Rather than just memorising types, the classification was built to understand vascular anatomy well enough to make muscle flaps safer, more reliable, and more useful.
Prof. Foad Nahai on How I Operate
What Does the Evidence Say?
Could Someone Reproduce Your Study?
More recent evidence suggests that the problem persists. Among 727 original articles published in seven leading plastic surgery journals, only 1.5% included a data-sharing statement, and stated availability did not necessarily translate into data being provided when requested. Patient confidentiality and consent can limit what clinical researchers are able to share, but reproducibility does not always require publishing an identifiable dataset. A clear protocol, precise eligibility criteria, detailed outcome definitions, a complete statistical plan, and transparent reporting of any deviations can still allow readers to scrutinise and build on the work.
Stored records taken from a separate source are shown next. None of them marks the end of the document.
# Carbon fixation in photosynthetic organisms - Sulfolobus acidocaldarius DSM 639
KEGG pathway sai00710
Organism: Sulfolobus acidocaldarius DSM 639 (Prokaryotes > Archaea > Thermoproteota > Sulfolobus)
Class: Metabolism > Energy metabolism

CAM (Crassulacean acid metabolism), dark (module M00168, complete in this genome):
1. Phosphoenolpyruvate + CO2 => Oxaloacetate. Orthophosphate + Oxaloacetate <=> H2O + Phosphoenolpyruvate + CO2 (R00345, EC 4.1.1.31). Catalysed by phosphoenolpyruvate carboxylase: Saci_0059.
2. Oxaloacetate => (S)-Malate. (S)-Malate + NAD+ <=> Oxaloacetate + NADH + H+ (R00342, EC 1.1.1.37). Catalysed by malate dehydrogenase: Saci_0246.

Further reactions:
  3-Phospho-D-glycerate => 3-Phospho-D-glyceroyl phosphate. ATP + 3-Phospho-D-glycerate <=> ADP + 3-Phospho-D-glyceroyl phosphate (R01512, EC 2.7.2.3). Catalysed by phosphoglycerate kinase: pgk (Saci_1355).
  3-Phospho-D-glyceroyl phosphate => D-Glyceraldehyde 3-phosphate. D-Glyceraldehyde 3-phosphate + Orthophosphate + NAD+ <=> 3-Phospho-D-glyceroyl phosphate + NADH + H+ (R01061, EC 1.2.1.59). Catalysed by glyceraldehyde-3-phosphate dehydrogenase (NAD(P)+) (phosphorylating): Saci_1356.
  3-Phospho-D-glyceroyl phosphate => D-Glyceraldehyde 3-phosphate. D-Glyceraldehyde 3-phosphate + Orthophosphate + NADP+ <=> 3-Phospho-D-glyceroyl phosphate + NADPH + H+ (R01063, EC 1.2.1.59). Catalysed by glyceraldehyde-3-phosphate dehydrogenase (NAD(P)+) (phosphorylating): Saci_1356.
  D-Glyceraldehyde 3-phosphate <=> Glycerone phosphate (R01015, EC 5.3.1.1). Catalysed by triosephosphate isomerase (TIM): tpiA (Saci_0117).
  D-Fructose 6-phosphate + D-Glyceraldehyde 3-phosphate <=> D-Erythrose 4-phosphate + D-Xylulose 5-phosphate (R01067, EC 2.2.1.1). Catalysed by transketolase: Saci_0180, Saci_0181.
  Sedoheptulose 7-phosphate + D-Glyceraldehyde 3-phosphate <=> D-Ribose 5-phosphate + D-Xylulose 5-phosphate (R01641, EC 2.2.1.1). Catalysed by transketolase: Saci_0180, Saci_0181.
  D-Ribose 5-phosphate <=> D-Ribulose 5-phosphate (R01056, EC 5.3.1.6). Catalysed by ribose 5-phosphate isomerase A: rpiA (Saci_1301).

Modules complete in this genome:
  CAM (Crassulacean acid metabolism), dark (M00168)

The practical lesson begins before submission. Authors should select the relevant reporting guideline, such as CONSORT, STROBE, PRISMA, or CARE while planning the study, rather than treating it as a final checklist. Where appropriate, protocols and analyses should be preregistered, and deidentified data, materials, and code should be shared when ethical and feasible.
The goal is not simply to get the paper accepted. It is to leave enough of a research trail that someone else could understand, test, and extend its findings.
(Ascha, 2019); (Ascha, 2022); (Keefer, 2025); (Douglas, 2014); (Becker, 2013)
Articles of the Week
3 Interesting Articles with One-Sentence Summaries
Plastic surgery RCTs frequently include patient-reported outcomes, but report less than 40% of CONSORT-PRO criteria, meaning patient perspectives are often captured but not clearly or reliably communicated for clinical use.
Half of surgeons in LMICs struggle to access journals, with paywalls, poor institutional access, and cost limiting both research output and the ability to stay clinically up to date.
Most research priorities are set in high-income settings with limited patient and multidisciplinary input, raising concerns that funded research may not reflect real clinical needs or global disease burden.